WHAT IS BEING ASKED:
Reproduce the entries below exactly, but only from the line containing "11. L-aspartase, EC 4.3.1.1" to the line containing "Subsystem: Alanine and aspartate metabolism", inclusive.
START INPUT
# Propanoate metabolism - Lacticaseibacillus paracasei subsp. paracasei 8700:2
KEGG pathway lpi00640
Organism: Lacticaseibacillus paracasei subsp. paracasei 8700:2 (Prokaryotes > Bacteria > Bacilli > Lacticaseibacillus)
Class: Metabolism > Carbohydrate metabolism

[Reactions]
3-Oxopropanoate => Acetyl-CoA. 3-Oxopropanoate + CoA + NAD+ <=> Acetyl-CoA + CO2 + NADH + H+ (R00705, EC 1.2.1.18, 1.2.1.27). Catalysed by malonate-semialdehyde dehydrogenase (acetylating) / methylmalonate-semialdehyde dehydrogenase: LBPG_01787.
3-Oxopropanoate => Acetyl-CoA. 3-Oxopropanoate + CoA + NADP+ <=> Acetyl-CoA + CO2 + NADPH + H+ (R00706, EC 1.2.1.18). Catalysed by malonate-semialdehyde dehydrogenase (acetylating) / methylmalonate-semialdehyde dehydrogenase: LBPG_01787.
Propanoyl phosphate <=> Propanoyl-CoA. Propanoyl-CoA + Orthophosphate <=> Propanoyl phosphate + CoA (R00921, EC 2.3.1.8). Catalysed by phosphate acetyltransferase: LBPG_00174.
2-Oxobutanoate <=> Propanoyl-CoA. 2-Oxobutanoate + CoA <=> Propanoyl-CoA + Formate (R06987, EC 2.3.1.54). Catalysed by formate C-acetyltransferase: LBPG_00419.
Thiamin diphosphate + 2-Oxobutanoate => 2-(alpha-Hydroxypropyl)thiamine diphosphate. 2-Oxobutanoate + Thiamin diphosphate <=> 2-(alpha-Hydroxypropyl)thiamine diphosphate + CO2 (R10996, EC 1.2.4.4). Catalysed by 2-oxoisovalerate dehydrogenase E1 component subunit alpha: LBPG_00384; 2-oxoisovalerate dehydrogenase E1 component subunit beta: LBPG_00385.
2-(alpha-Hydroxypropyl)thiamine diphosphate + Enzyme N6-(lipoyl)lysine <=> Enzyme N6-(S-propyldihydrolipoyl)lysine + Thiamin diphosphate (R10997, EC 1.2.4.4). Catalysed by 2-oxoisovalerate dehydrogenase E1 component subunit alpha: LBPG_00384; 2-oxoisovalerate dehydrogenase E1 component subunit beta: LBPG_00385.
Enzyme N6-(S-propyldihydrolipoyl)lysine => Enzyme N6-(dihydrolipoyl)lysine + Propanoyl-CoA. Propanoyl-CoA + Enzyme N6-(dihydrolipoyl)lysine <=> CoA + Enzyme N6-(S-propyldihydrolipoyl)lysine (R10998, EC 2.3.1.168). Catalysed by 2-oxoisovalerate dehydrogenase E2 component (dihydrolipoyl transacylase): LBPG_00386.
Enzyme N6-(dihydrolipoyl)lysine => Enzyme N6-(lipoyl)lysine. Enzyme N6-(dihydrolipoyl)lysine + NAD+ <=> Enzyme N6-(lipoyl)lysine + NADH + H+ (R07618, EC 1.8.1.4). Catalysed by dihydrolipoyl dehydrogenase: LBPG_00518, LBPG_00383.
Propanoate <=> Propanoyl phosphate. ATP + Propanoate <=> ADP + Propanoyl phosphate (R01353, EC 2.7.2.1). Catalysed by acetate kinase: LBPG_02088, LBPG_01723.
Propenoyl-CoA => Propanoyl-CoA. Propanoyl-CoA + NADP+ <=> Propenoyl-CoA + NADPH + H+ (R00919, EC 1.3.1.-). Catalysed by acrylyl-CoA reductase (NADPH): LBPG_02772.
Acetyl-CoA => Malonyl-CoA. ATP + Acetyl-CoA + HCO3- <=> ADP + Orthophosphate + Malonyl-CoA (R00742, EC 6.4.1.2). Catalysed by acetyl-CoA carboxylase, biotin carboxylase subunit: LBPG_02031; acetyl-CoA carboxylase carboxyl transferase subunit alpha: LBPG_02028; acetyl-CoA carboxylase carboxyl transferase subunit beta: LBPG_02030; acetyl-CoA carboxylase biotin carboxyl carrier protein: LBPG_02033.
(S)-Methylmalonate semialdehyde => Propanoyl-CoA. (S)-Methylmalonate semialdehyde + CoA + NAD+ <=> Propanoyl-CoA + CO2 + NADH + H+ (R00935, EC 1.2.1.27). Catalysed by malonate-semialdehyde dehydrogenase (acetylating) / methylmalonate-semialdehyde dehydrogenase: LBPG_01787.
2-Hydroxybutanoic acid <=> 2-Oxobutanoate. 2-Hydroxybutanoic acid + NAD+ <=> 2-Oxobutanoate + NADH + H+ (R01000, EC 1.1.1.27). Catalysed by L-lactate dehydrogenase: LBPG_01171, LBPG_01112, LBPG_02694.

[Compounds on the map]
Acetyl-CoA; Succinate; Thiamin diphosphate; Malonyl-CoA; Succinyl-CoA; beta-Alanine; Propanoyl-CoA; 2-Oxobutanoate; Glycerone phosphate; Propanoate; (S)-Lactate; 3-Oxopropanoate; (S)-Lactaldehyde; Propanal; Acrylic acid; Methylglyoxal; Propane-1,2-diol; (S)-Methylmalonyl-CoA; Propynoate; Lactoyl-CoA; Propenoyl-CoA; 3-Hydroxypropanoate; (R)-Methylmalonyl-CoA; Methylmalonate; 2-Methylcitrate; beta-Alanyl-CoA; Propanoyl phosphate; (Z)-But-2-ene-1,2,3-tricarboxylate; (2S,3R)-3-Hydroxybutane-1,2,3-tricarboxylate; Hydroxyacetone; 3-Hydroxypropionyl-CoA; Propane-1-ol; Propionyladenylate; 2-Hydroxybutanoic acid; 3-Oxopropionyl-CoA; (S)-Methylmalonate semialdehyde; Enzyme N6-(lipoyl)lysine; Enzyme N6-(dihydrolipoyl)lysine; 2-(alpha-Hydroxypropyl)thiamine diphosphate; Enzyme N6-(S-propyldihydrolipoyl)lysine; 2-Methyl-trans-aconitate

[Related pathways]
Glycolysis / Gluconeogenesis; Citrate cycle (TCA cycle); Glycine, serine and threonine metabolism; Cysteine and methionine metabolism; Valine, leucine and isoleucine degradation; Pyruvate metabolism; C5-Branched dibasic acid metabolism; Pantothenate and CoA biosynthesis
END INPUT
START INPUT
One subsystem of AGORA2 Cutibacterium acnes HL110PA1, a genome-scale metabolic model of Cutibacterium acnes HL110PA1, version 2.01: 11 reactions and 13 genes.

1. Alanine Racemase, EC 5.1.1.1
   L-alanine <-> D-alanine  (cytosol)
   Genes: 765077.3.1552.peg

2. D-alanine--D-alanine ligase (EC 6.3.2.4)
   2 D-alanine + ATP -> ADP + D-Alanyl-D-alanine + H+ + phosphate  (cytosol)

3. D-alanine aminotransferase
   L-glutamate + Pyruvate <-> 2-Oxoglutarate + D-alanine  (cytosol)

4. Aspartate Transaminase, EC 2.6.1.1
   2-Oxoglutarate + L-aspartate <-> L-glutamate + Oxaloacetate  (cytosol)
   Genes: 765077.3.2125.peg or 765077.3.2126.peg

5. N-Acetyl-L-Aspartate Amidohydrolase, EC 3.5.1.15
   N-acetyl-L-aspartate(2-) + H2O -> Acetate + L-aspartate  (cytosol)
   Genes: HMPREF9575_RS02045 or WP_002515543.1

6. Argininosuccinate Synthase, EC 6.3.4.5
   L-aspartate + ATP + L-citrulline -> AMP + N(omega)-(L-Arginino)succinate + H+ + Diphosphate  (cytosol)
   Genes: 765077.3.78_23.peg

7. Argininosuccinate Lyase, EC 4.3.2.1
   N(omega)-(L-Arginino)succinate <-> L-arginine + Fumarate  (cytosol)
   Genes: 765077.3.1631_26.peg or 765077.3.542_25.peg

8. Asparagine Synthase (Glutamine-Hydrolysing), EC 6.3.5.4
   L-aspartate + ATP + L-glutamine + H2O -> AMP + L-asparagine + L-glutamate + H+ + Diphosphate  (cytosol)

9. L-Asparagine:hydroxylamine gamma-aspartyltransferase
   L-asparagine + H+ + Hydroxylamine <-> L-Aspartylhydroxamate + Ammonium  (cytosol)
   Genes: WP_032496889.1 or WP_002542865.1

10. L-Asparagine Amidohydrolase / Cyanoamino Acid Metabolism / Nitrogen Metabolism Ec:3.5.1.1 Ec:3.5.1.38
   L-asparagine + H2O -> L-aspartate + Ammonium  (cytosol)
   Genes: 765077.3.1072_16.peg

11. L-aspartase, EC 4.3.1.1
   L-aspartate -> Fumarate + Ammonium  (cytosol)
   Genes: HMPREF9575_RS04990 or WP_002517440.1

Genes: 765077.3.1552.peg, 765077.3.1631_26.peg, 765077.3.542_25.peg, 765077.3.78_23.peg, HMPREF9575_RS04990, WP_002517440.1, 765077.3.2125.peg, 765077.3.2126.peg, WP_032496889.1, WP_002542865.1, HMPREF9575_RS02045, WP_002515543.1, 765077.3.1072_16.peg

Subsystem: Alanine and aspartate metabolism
END INPUT
OUTPUT BELOW:
11. L-aspartase, EC 4.3.1.1
   L-aspartate -> Fumarate + Ammonium  (cytosol)
   Genes: HMPREF9575_RS04990 or WP_002517440.1

Genes: 765077.3.1552.peg, 765077.3.1631_26.peg, 765077.3.542_25.peg, 765077.3.78_23.peg, HMPREF9575_RS04990, WP_002517440.1, 765077.3.2125.peg, 765077.3.2126.peg, WP_032496889.1, WP_002542865.1, HMPREF9575_RS02045, WP_002515543.1, 765077.3.1072_16.peg

Subsystem: Alanine and aspartate metabolism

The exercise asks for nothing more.